Extracted records
LMTK2
Homo sapiens, Enrichr library LINCS L1000 CRISPR KO Consensus Sigs

Set type: genes differentially expressed after knockdown, knockout, mutation or overexpression of the named gene
Resource: https://maayanlab.cloud/sigcom-lincs/#/Download

Up-regulated or higher (243):
ABCC4, ABCD3, ACO1, ADGRE1, AFP, AGT, AHSG, ALB, ALDH1A1, ALDH2, ALG6, AMBP, ANKRD10, ANPEP, APBA2, APMAP, APOA1, APOA2, APOB, APOC2, APOD, APOH, ARG2, ARHGEF3, ASRGL1,
ATG101, ATP1A1, ATP6V0E2, ATP7B, AZGP1, B4GALT5, BABAM2, BAMBI, BEX1, BIK, BTBD3, C1RL, C3, CCL20, CCNG1, CD320, CDC42, CDH2, CDKN2C, CEMIP, CFB, CFI, CHI3L1, CHMP7, CHPT1,
CIAO3, CKB, CLGN, CORO2B, CP, CPQ, CST3, CTSB, DEPTOR, DIO1, DIRAS3, DLK1, DUOX2, DYNLRB1, EFHC2, ELOVL5, ERP29, EYA2, FABP1, FADS3, FAM107A, FAM171A1, FCGBP, FHIT, FUCA1,
FYB1, GABRP, GAP43, GFAP, GLB1L2, GLDC, GMDS, GMPR, GPX2, GREB1, GYG1, HAMP, HAS1, HBZ, HMG20B, HP, HPCAL4, HS2ST1, IGFBP1, IGFBP2, IKBKE, IL1R1, IL33, ITIH2, KYNU,
LAMB1, LAPTM4B, LDLRAD4, LEF1, LGR5, LOX, LRIG1, LTB, MAGEA3, MAGEA6, MAL, MCUB, MLF1, MMP7, MMP9, MSRA, MSX1, MT1E, MT1F, MT1G, MT1H, MT1HL1, MT1M, MT1X, MT2A,
MUC16, MXRA5, MXRA7, MYB, NCAM1, NDP, NDRG3, NECTIN3, NKX3-1, NNMT, NPY, NQO1, NRN1, NRXN3, NUPR1, OAT, OPHN1, ORM1, PARVA, PASK, PCCA, PCP4, PCYOX1L, PDLIM4, PEG10,
PEG3, PENK, PHGDH, PHYH, PIGB, PIN1, PKIG, PLAAT1, PLAC8, PLEKHB1, PLLP, PLOD2, PLP1, PPM1H, PPP1CB, PRAME, PRKAR2B, PRKCA, PROM1, PRUNE2, PSMB9, PTDSS1, PTGDS, PTN, PTP4A2,
PTPRG, PTX3, PVALB, PYROXD1, RAB29, RAI14, RALY, RBP1, RBP4, REPIN1, RIPOR2, RLN1, RNASET2, RNPS1, RPIA, RRAS2, SAA4, SCGB2A1, SERPINA3, SERPINA5, SERPINA7, SERPINF1, SFRP1, SHQ1, SINHCAF,
SLC38A1, SLCO1B3, SMAD1, SMYD3, SNCA, SOD2, SORD, SOX10, SOX17, SPA17, SPATA20, SPRED2, SSB, SSX1, STC2, STMN2, SUCLG2, SYT1, TAF10, TBX3, TCEAL4, TCTN2, TEX10, TF, TGFBI,
THYN1, TIMP1, TM4SF1, TMEM231, TMOD1, TNFRSF11B, TPST1, TRAF5, TRAPPC3, TSEN2, UBR7, UCP2, VTCN1, WFDC2, YTHDF1, ZBTB18, ZNF552, ZW10

Down-regulated or lower (248):
ABCC5, ABHD17B, ACP5, ADGRF5, ADH1B, ADM, ANO1, ANOS1, AQP3, ARMCX1, ARNT2, ASPN, ATF7IP, ATP8B1, BMP2, BTG3, C1QA, C1QB, CA2, CA4, CANX, CARHSP1, CCL18, CCND2, CCP110,
CD14, CD163, CD36, CDA, CDH5, CEACAM1, CEACAM5, CEACAM6, CENPU, CHD9, CHST15, CISH, CITED2, CLCA2, CLIC5, CLPX, CLTB, COL10A1, COXFA4L2, CRABP2, CRCT1, CRK, CRNN, CST1, CST6,
CTSS, CTSV, CUX1, CXADR, CYBB, DCUN1D4, DEFB4A, DENND1B, DIO2, DMTF1, DMXL2, DNAJB9, DSC2, DTL, DUSP5, ECHDC3, EGFR, EIF1AY, EIF2S3, EMC2, EMCN, ENTPD1, EPPK1, ERBB2, ERG,
FABP4, FCGR2A, FCGR2B, FCGR2C, FCN3, FEZ2, FGFBP1, FGL2, FKBP11, FLNA, FNBP1, FRY, FRZB, FSCN1, FST, GAB2, GABRE, GALNT3, GDPD3, GJA1, GPRC5A, GPX3, GRB14, GREM1, GUCY1A1,
HACD3, HDGFL3, HIP1, HLA-DPA1, HLA-DQA1, HMGCS1, HOPX, HPGD, HS3ST2, HSPA13, HSPA6, IER5, IL36RN, INAVA, IVL, JCHAIN, JPT1, KDM5D, KDR, KIF20A, KLF13, KLF5, KLF6, KLK10, KLK12,
KLK13, KLK5, KLK6, KLK7, KRT17, KRT6A, LIMCH1, LPCAT1, LYPD3, LYPLA1, LYRM2, MACF1, MAFB, MALL, MAP2, MAP4K4, MAP7, MARCKS, MBOAT7, MCM7, MCOLN1, MDFIC, MGLL, MNDA, MPHOSPH8,
MSMO1, MZB1, NCK1, NDNF, NOTCH3, NPIPB3, NR2F1, NRBF2, NUSAP1, OGA, OPN3, PALLD, PAPSS2, PCDH9, PCLAF, PCNA, PDZD2, PDZK1IP1, PLEKHM1, PLK2, PLN, PLXND1, PMM2, POLR2J2, PON3,
PPL, PRRG4, PSMD10, PTPN13, PTPRZ1, QKI, RAB11FIP1, RAB25, RAB32, RAB38, RAPGEF2, RBM47, REEP5, RGS5, RHCG, RPL10, RPS4Y1, RRM2, S100A12, S100A7, S100A8, S100A9, S100P, SASH1, SCD,
SCEL, SDC1, SELENOT, SEMA4A, SERINC1, SERPINB5, SFTPA2, SFTPB, SFTPC, SH2B2, SLAMF7, SLC15A3, SLC31A2, SLC6A14, SLCO2A1, SLPI, SNRK, SOWAHC, SPINK2, SPINK5, SPINT2, SPRR1A, SPRR1B, SPRR2B, SPRR3,
SPTBN1, SSR4, STK10, TACSTD2, TAGLN, TBX2, TGFB1, TGM3, THBS2, TMEM45A, TMPRSS11D, TMPRSS11E, TOX3, TRAM1, TSPAN6, TXN, TXNDC15, UBXN7, VDAC1, ZKSCAN1, ZNF117, ZNF185, ZNF750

• YOUR OBJECTIVE:
Copy out each line of the records where the word "regulated" appears.

• REPLY:
Up-regulated or higher (243):
Down-regulated or lower (248):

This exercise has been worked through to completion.